Schopfheim Reue für den „Vatertags-Faustschlag“

Petra Martin
Im Amtsgericht trafen sich die Beteiligten wieder, nach deren Zusammentreffen am Vatertag Anklage wegen gefährlicher Körperverletzung erhoben wurde. Foto: Petra Martin

Gerichtsverhandlung: Zwei Familienmitglieder wegen gefährlicher Körperverletzung angeklagt.

Schopfheim - Die Folgen eines alkoholgeschwängerten Vatertags haben dazu geführt, dass sich zwei Mitglieder einer weit verzweigten Familie vor Gericht verantworten mussten.

„Alkohol, die Gruppe und ein absolut nichtiger Anlass“ - so fasste Amtsgerichtsdirektor Stefan Götz die Dynamik jenes Vorfalls zusammen, bei dem es laut Anklage um gefährliche, weil gemeinschaftlich begangene Körperverletzung ging, die sich an einem Feiertag 2018 in Höhe des Golfplatzes zutrug.
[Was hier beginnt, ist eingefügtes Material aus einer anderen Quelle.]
Relations of Homo sapiens NHLH2 in curated interaction databases, through Pathway Commons

NHLH2 interacts with AP3B1 (BioGRID) [PMID 33961781]; ARFGEF1 (BioGRID) [PMID 33961781]; ARFGEF2 (BioGRID) [PMID 33961781]; BHLHA15 (BioGRID) [PMID 33961781]; CCDC71L (BioGRID) [PMID 33961781]; CCDC8 (BioGRID) [PMID 33961781]; CCL1 (IntAct) [PMID 33179750]; CFTR (IntAct) [PMID 35156780]; CUEDC1 (BioGRID) [PMID 33961781]; GTF2I (BioGRID) [PMID 33961781]; GTF3C1 (BioGRID) [PMID 33961781]; GTF3C2 (BioGRID) [PMID 33961781]; HBB (BioGRID) [PMID 33961781]; HES1 (BioGRID) [PMID 21573214]; ID1 (BioGRID) [PMID 33961781]; KCNIP1 (IntAct/BioGRID) [PMID 32296183]; LMO3 (HPRD) [PMID 15930276]; MYF5 (IntAct/BioGRID) [PMID 32296183]; PDE4A (BioGRID) [PMID 33961781]; SERPINB8 (BioGRID) [PMID 33961781]; SIRT1 (IntAct) [PMID 22169038]; TAF1D (IntAct/BioGRID) [PMID 32296183]; TCF12 (IntAct/BioGRID) [PMID 32296183, 33961781]; TCF3 (BioGRID) [PMID 22354994, 33961781]; TCF4 (IntAct/BioGRID) [PMID 32296183, 33961781].
NHLH2 interacts with TRPM3 (BioGRID) [PMID 33961781].
NHLH2 is in a complex with BEX2 (CORUM) [PMID 16314316]; LDB1 (CORUM) [PMID 16314316]; LMO2 (CORUM) [PMID 16314316].
# 16272564-Table1

Organism: Homo sapiens
Source: Harmonizome dataset GeneSigDB Published Gene Signatures
Set type: PubMedID
Association: gene-PubMedID associations by PubMedID of publication reporting gene signature
Measurement: association by data aggregation

Genes (35):
ECI1, CIDEA, ANGPTL4, ACSL4, GRHPR, PDHX, SLC27A1, PTGR1, SLC2A3, PPARGC1A, HPGD, PFKFB1, MDH1, ACADVL, SLC1A5, PTGS2, SLC25A20, ECHS1, SLC25A1, SLC1A3, ACLY, APOD, HSD17B10, ADIPOR2, AACS,
PPP1R3C, EHHADH, SLC25A12, EPHX2, NCOR1, ME1, ARG2, VLDLR, ACAT2, ABCG2

Study: PMID:16272564
Link: http://genesigdb.org/genesigdb/signaturedetail.jsp?signatureId=16272564-Table1
Kinase: STK24 (serine/threonine kinase 24)
Species: Homo sapiens
Database: KEA3, GTEx.coexp library
Content: genes co-expressed with the kinase across GTEx samples

Co-expressed genes (300):
ABCA12, ACBD3-AS1, ACER1, ACVR2A, ADAM15, ADGRF2P, ADGRF4, AHNAK2, ALDH3B2, ALOX12B, ALOXE3, AMMECR1, ANKRD35, APRT, AQP3, ARF6, ARHGEF19, ARHGEF35, ARHGEF5, ATP6V1C2, ATP7A, BARD1, BICD2, BNIPL, BPIFC,
C15orf62, C19orf33, C1orf116, C6orf132, CAMSAP3, CAPN1, CAPNS2, CARD14, CASP14, CASZ1, CBLC, CCDC120, CD164L2, CD44, CDC42BPG, CDCA4, CDCP1, CELSR1, CENPP, CERS3, CHMP4C, CLCA2, CLDN1, CLIC3, CLTB,
COL17A1, CPA4, CRB3, CRYBG1, CRYBG2, CTNNBIP1, CWH43, CYP4F22, DAPL1, DEGS1, DEGS2, DGKA, DLX3, DLX5, DMKN, DSC3, DSG1, DSP, DTX2, EDAR, EFNA3, EFNA4, EGFR, EIF6, ELL3,
ELOVL1, EPHA1, EPHB3, EPHX3, EPS8L1, ESRP1, ETV3, EVPL, EXPH5, FAM110A, FAM135A, FOXN1, GALNT1, GAN, GGT6, GID8, GIPC1, GJB3, GJB4, GJB5, GLTP, GNA15, GNAI3, GPR157, GPR87,
GRB7, GRHL1, GRHL2, GRHL3, GSDMA, GSDMC, HES2, HNRNPA1P33, HOPX, HR, HS3ST6, IFFO2, IGSF3, IL17RE, IL18, IL20RA, IL20RB, IL36B, IL36R, IL36RN, INAVA, IPPK, IQANK1, IRF6, IRX4,
IVL, JUP, KCNK7, KDF1, KLC3, KLF3, KLF4, KLF5, KLF8, KLK11, KLK5, KLK7, KLK8, KPLCE, KPRP, KRT10, KRT5, KRT80, KRTDAP, LAD1, LGALS7, LGALSL, LINC00640, LINC02178, LINC02560,
LIPM, LRRC1, LTB4R2, LY6D, LY6G6C, LYPD3, LYPD5, MAB21L4, MAL2, MAPK13, METRNL, MIR205HG, MLIP-IT1, MPP7, MPZL3, MYCL, MYO5B, NCCRP1, NECTIN1, NECTIN4, NIPAL1, NIPAL4, NKPD1, NMU, OVOL1,
OVOL1-AS1, PARD3, PARD6G, PERP, PGLYRP3, PGLYRP4, PGM2, PHACTR4, PHLDB3, PKP1, PKP3, PLA2G3, PLA2G4E, PLA2G4F, PLEKHN1, POF1B, POU2F3, PPL, PPP1R13L, PROM2, PRRG4, PSAPL1, PTBP3, PTK6, RAB11A,
RAB25, RAB38, RAET1E, RALBP1, RAPGEFL1, RARG, RASSF10, RCC2, RCOR1, RDH12, RDH13, REEP4, RELCH, RHBDL2, RHOV, RIPK4, RNF222, RNF225, RNF227, RNF39, RPS6KB2, S100A14, SACK1B, SACK1C, SACK1F,
SACK1G, SACK1H, SBSN, SCEL, SDC1, SDCBP2, SDR16C5, SDR42E1, SDR9C7, SEMA3F, SERPINA12, SERPINB5, SERPINB7, SERPINB8, SERTAD2, SFN, SGPL1, SH2D3A, SH3GL1, SLC10A6, SLC25A43, SLC35F2, SLC39A2, SLC61A1, SLURP1,
SMAGP, SOWAHC, SOX15, SP6, SPINT1, SPPL3, STAP2, SULT2B1, TACSTD2, TBC1D10A, TENT5B, TET3, TFAP2A, TFAP2C, TGM5, THEM5, TINCR, TLCD3A, TMEM154, TMEM184A, TMEM254, TMEM40, TMEM45A, TMEM79, TMPRSS11F,
TMPRSS13, TNS4, TP53AIP1, TP63, TPRG1, TRAF3IP2, TRIM29, TRIM35, TTC22, TUFT1, UBAC2, UNC93A, VAV3, VPS4B, WDR26, WFDC21P, WFDC5, XKRX, ZBTB7B, ZBTB7C, ZDHHC13, ZDHHC5, ZNF440, ZNF57, ZNF750
microRNA set: MIR10A
Species: Homo sapiens
Database: miEAA, NPInter mature

microRNAs (30):
hsa-miR-1306-3p hsa-miR-140-3p hsa-miR-143-3p hsa-miR-152-3p hsa-miR-15b-5p hsa-miR-16-1-3p hsa-miR-185-3p hsa-miR-195-3p hsa-miR-219a-5p hsa-miR-30b-3p hsa-miR-30d-3p hsa-miR-30e-3p hsa-miR-326 hsa-miR-330-3p hsa-miR-331-3p hsa-miR-34a-3p hsa-miR-34c-5p hsa-miR-369-3p hsa-miR-379-3p hsa-miR-423-5p hsa-miR-4306 hsa-miR-449a hsa-miR-449b-3p hsa-miR-4644 hsa-miR-4770
hsa-miR-491-3p hsa-miR-532-3p hsa-miR-6088 hsa-miR-758-3p hsa-miR-877-3p
Gene set: FLURAZEPAM HYDROCHLORIDE
Species: Homo sapiens
Database: Harmonizome dataset DGIdb Drug Targets 2026
Link: https://dgidb.org/results?searchType=drug&searchTerms=FLURAZEPAM HYDROCHLORIDE
Set type: drug
Association: protein-drug associations by data aggregation and curation
Measurement: association by data aggregation

Genes (17):
PRL, GABRQ, GABRG1, GABRE, GABRD, GABRB3, GABRB1, GABRG2, GABRP, GABRB2, GABRG3, GABRA4, GABRA6, GABRA3, GABRA5, GABRA2, GABRA1
Pathway: Threonine and 2-Oxobutanoate Degradation
Species: Homo sapiens
Database: SMPDB, Enrichment Map gene sets
Identifier: SMP0000452

Genes (8):
BCKDHA BCKDHB DBT DLD MMUT PCCA PCCB SDS
GO term: cytochrome-b5 reductase activity, acting on NADH
Species: Saccharomyces cerevisiae S288C
Database: Gene Ontology annotations
Description: Catalysis of the reaction: 2 Fe(III)-[cytochrome b5] + NADH = 2 Fe(II)-[cytochrome b5] + NAD+ + H+.
Identifier: GO:0090524
Parent terms: is a cytochrome-b5 reductase activity, acting on NAD(P)H
Aspect: molecular function
Evidence codes: EXP inferred from experiment; IEA electronic annotation

Genes annotated directly (3):
- PGA3 (cytochrome-b5 reductase): enables, IEA
- MCR1 (cytochrome-b5 reductase): enables, IEA
- CBR1 (cytochrome-b5 reductase): enables, EXP PMID:14930; IEA
Organism: Escherichia coli K-12
Source: Gene Ontology annotations
Aspect: molecular function
Evidence codes: EXP inferred from experiment; IBA biological aspect of ancestor; IDA direct assay; IEA electronic annotation

Genes annotated directly (1):
- trpS: enables, EXP PMID:10918062; IDA PMID:4371652; IEA; IBA

GO term: tryptophan-tRNA ligase activity
Catalysis of the reaction: ATP + L-tryptophan + tRNA(Trp) = AMP + diphosphate + L-tryptophanyl-tRNA(Trp).
Identifier: GO:0004830
Synonyms: tryptophanyl-tRNA synthetase activity
Parent terms: is a aminoacyl-tRNA ligase activity
# regulation of response to oxidative stress

Organism: Homo sapiens
Source: Harmonizome dataset GO Biological Process Annotations 2015
Set type: biological process

Any process that modulates the frequency, rate or extent of response to oxidative stress. (Gene Ontology, GO_1902882)

Genes (50):
- HSPB1 (heat shock protein family B (small) member 1)
- GPX1 (glutathione peroxidase 1)
- SNCA (synuclein alpha)
- BMP7 (bone morphogenetic protein 7)
- GPR37 (G protein-coupled receptor 37)
- BAG5 (BAG cochaperone 5)
- MCL1 (MCL1 apoptosis regulator, BCL2 family member)
- SZT2 (SZT2 subunit of KICSTOR complex)
- HGF (hepatocyte growth factor)
- SESN2 (sestrin 2)
- HEBP2 (heme binding protein 2)
- PYCR1 (pyrroline-5-carboxylate reductase 1)
- PARK7 (Parkinsonism associated deglycase)
- NOL3 (nucleolar protein 3)
- UBQLN1 (ubiquilin 1)
- SFPQ (splicing factor proline and glutamine rich)
- HTRA2 (HtrA serine peptidase 2)
- VNN1 (vanin 1)
- GPR37L1 (G protein-coupled receptor 37 like 1)
- STK26 (serine/threonine kinase 26)
- LRRK2 (leucine rich repeat kinase 2)
- HP (haptoglobin)
- FBXW7 (F-box and WD repeat domain containing 7)
- NOX1 (NADPH oxidase 1)
- ATF4 (activating transcription factor 4)
- NME5 (NME/NM23 family member 5)
- MMP3 (matrix metallopeptidase 3)
- PDILT (protein disulfide isomerase like, testis expressed)
- PRKN (parkin RBR E3 ubiquitin protein ligase)
- CD36 (CD36 molecule (CD36 blood group))
- INS (insulin)
- P4HB (prolyl 4-hydroxylase subunit beta)
- NFE2L2 (NFE2 like bZIP transcription factor 2)
- AKT1 (AKT serine/threonine kinase 1)
- TRAP1 (TNF receptor associated protein 1)
- SOD1 (superoxide dismutase 1)
- MET (MET proto-oncogene, receptor tyrosine kinase)
- SOD2 (superoxide dismutase 2)
- MAPK7 (mitogen-activated protein kinase 7)
- SIRT1 (sirtuin 1)
- PDIA2 (protein disulfide isomerase family A member 2)
- TXN (thioredoxin)
- SESN1 (sestrin 1)
- SESN3 (sestrin 3)
- HIF1A (hypoxia inducible factor 1 subunit alpha)
- RACK1 (receptor for activated C kinase 1)
- NONO (non-POU domain containing octamer binding)
- HDAC6 (histone deacetylase 6)
- FBLN5 (fibulin 5)
- PINK1 (PTEN induced kinase 1)

Link: http://amigo.geneontology.org/amigo/term/GO:1902882
Transcription factor: ATF7 (activating transcription factor 7)
Species: Homo sapiens
Database: ChEA3 tissue library, osteoblast
Content: genes co-expressed with the factor in samples of this tissue

Co-expressed genes (300):
WIPF2, WASF2, FBXO11, GPX8, SEC63, ALDH1L2, RPRD2, MARF1, HGSNAT, SOS1, TRMT13, DLGAP4, PTPN21, PRDM2, ZMYND11, PPP3CB, FOXJ2, JRKL, SKI, EIF4G3, ZBED3, FKTN, ZNF449, BACE1, MMGT1,
GPR107, NFE2L2, SYNJ1, WIPF1, VPS36, RHBDD1, THNSL1, ENTPD5, SEC24B, NCOA6, PPP2R5E, ARMCX2, WASF1, GPATCH8, PSAT1, CAMKK2, KMT5B, TMEM254, LATS1, PABPC4, USP48, FYRD1, UBQLN2, ATP6AP2, IKZF4,
RALGAPB, TMEM43, ZC3H7A, KDM1B, AIDA, CTD-2623N2.3, OTUD4, TSTD2, DSTNP1, ASNS, BICRAL, WASL, KIAA0232, PABIR1, MBTPS2, SGCB, GLT8D1, ATP11A, DCAF5, ZNF41, ARHGEF10, SIDT2, RAB14, ZNF146, CAMTA2,
SYPL1, DMTF1, PAFAH1B1, ARL2BP, CCNT2, NFE2L1, ZFP62, RIMKLB, ZNF248, PTPRA, TMEM167B, NAPEPLD, CEP290, ATRN, SIPA1L1, ZBED5, BMPR2, AMMECR1L, AC068279.3, TMX3, TCF7L2, MTF1, HEATR5A, WAC, NFIX,
UBXN4, XPOT, METTL4, LRRC8D, RP11-795F19.5, TFCP2, TOR1B, YY2, GORAB, CASTOR1, MT-CYB, ZNF25, CDC16, PREPL, MAP4K5, YAP1, ZNF10, NIPBL, AHCYL1, OGA, EXD2, PTP4A1, ITFG1, POGZ, LSM14A,
COG5, SEC24D, GALNT2, CLCC1, PLAGL1, KLHL27, MYSM1, PARVA, STK38, RBAK, TMEM168, UTP14C, KLHL20, CNTD1, ZFAND3, YTHDF3, ZNF404, ADNP, RAB6A, CRYGS, TMEM260, PJVK, PRR16, FAM120B, ZNF605,
TMEM131, ZNF137P, TIMP2, SAXO4, FAM8A1, KRAS, RAB2B, ZDHHC9, KLHDC10, FAR1, COPZ2, UBTD2, TAS2R5, TSSK4, GARS1, ERP44, KIF3A, AUTS2, CTTNBP2NL, AADAT, TMEM267, MASP2, BCL9, EHD2, SMG7,
ROCK1, MBD6, DESI2, MSANTD2, MMAA, AKAP11, ZNF577, FNBP1, RANBP9, CRIPAK, PIWIL4, JAZF1, ZNF655, IFNAR1, CCDC47, OCLM, HSPG2, NHSL2, ARL6IP5, CDC42BPB, ZNF827, TAF1, IPO8, KLF6, CCDC39,
WNK1, PDPK1, VAMP4, NCBP2, MARCHF6, GSPT2, ELMO2, FAM120A, R3HDM2, NSD3, ELMOD2, DPY19L3, LRP11, GLIS2, RP11-611L7.2, CLCN3, CCN2, CCT8P1, TGOLN2, SMC5, ELP1, DAG1, PAK2, PPP4R3B, TM9SF3,
RGPD6, WIZ, SLAIN2, RTN4, IKZF5, GIT2, MTPN, HNRNPA1P49, RP11-835E18.4, RBBP6, PAPSS1, TTC13, LPGAT1, C22orf23, ZNF182, RP11-114F3.5, RP4-635E18.9, TUBE1, AFAP1, UBE2Q1, KIF28P, UBP1, MORC2, FHIP2A, RAD17,
RNF103, FCF1P2, ZNF384, FBXL7, TTLL1, CXXC5, AMZ2P1, VPS26B, REEP5, ZFC3H1, NEMF, TJP1, NFATC1, LMBRD1, NEK1, FSTL1, ZSCAN21, MBLAC2, GLG1, NAP1L3, STIM2, ZFP69, CAPRIN2, RNF146, VKORC1L1,
CLIP1, PIGK, SOX6, PLEKHA1, STX2, CCDC80, CD164, PIAS3, CNTNAP1, ZMIZ1, RNF170, GOLIM4, SRSF11, ZFP28, ZNF34, COL1A1, FAN1, N4BP1, PRKAB2, PIGT, TEAD1, ZKSCAN8P1, DLX6, SSPN, MPHOSPH8
PMC4618350-pgen.1005610.s009.xlsx-1 DEGs UP-Associated Gene 1
Homo sapiens, Enrichr library Rummagene signatures

Study: PMC4618350
Set type: gene sets mined from supplementary tables of open-access papers
Resource: https://rummagene.com/

Labelled up (220):
AASDH ACSBG2 ACVR2A AFDN AGBL3 AGBL5 AGPAT5 ALG8 ANKFY1 ANKRD10 ANKRD11 ANKRD34B APOLD1 ASCC3 ATAT1 ATG16L2 BACH1 BBS10 BOC BPGM BTBD9 CAMTA1 CAPN10 CASC3 CCN1
CD200R1 CD200R1L CD46 CEP72 CHCHD1 CHD1 CHD3 CHORDC1 CHRAC1 CIPC CKS2 CLDN18 CMPK1 CTDP1 CYB561D1 DCK DGKE DNAAF2 DNAJA1 DNAJC28 DNAJC3 DYNC1LI1 EFCAB3 EID2B EIF3J
EIF5 EMC3 EPB41L4A EPM2AIP1 ERLIN1 ETS1 ETV5 FABP3 FAM120C FAM186B FAM219B FGFBP3 FOXD2 FOXJ2 FOXP1 FRMD6 FSD1L FSIP1 FUBP3 GLS2 GOLGB1 GOT1 GRHL3 GSK3B H2AZ1
HNRNPA3 HOXA3 HS6ST2 HSPA8 IGF1R IGF2BP3 ILF3 ITGAD ITGB1 JPH2 JRK KANSL1L KAT7 KHDC1 KHDC1L KHDC4 KLHL31 KPNA4 L3MBTL1 LGALS3 LHX1 LIMA1 LMAN1 LRRFIP2 LYSET
MAN1A1 MAPK9 MAT2A MCL1 MEIS2 MIB2 MMGT1 MOAP1 MTHFD2L NADK2 NFYC NIPBL NKX2-4 NRF1 OAS3 OSGIN2 OSMR OSTM1 PAXBP1 PAXIP1 PCIF1 PFN2 PHF2 PIGK PLPP6
PNISR PNLIPRP1 PPP1R12A PPP1R3E PPP4R3B PRPF38B PSMA5 PTPN2 PUM3 RABGAP1 RABIF RAD51 RAP2A RB1CC1 RFX3 RFXAP RMND1 RNF139 RNPC3 RPL8 RRAGC RTL8A RTL8B RTL8C RTN4
RWDD1 SAMD13 SAXO2 SCAMP1 SCUBE3 SEH1L SEPTIN7 SERINC5 SERP2 SETD5 SLC30A9 SMC2 SMN1 SMN2 SOCS4 STAM STX3 SYDE2 SYT15 SYT15B TAB2 TBK1 TBX2 TCEAL1 TEX22
TFIP11 TMEM107 TMEM147 TMEM214 TNFRSF12A TPD52L2 TPRG1L TRAM1L1 TRIM52 TRMT61A TSG101 TSPYL4 TUBB1 TUBB4B TXLNA UBR4 UQCRC2 USPL1 VAMP1 VAMP2 VPS13B WAPL WASL WDR88 XRCC2
ZBTB20 ZBTB26 ZBTB47 ZBTB5 ZEB1 ZFC3H1 ZFP2 ZFP69 ZFPM2 ZNF143 ZNF169 ZNF267 ZNF436 ZNF512 ZNF583 ZNF606 ZNF622 ZNF791 ZNF836 ZNF841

Onkel und Neffe saßen nun zusammen auf der Anklagebank - die Verhandlung begann mit einem reuigen Geständnis des Onkels. „Ich habe zugeschlagen. Das ist nicht meine Art, das kann ich nicht nachvollziehen. Es tut mir leid. Meine Reaktion war falsch, ich stehe dazu, deshalb bin ich heute hier.“

Das Gericht versuchte, Licht in diesen Vorfall zu bringen: Es war der 10. Mai, Hebelfest in Hausen, gleichzeitig Christi Himmelfahrt und landläufig Vatertag. Die große Familie - „das ist bei uns eine Traditionsveranstaltung“ - brach auf, sammelte Freunde und Bekannte ein, um nach Hausen zu marschieren.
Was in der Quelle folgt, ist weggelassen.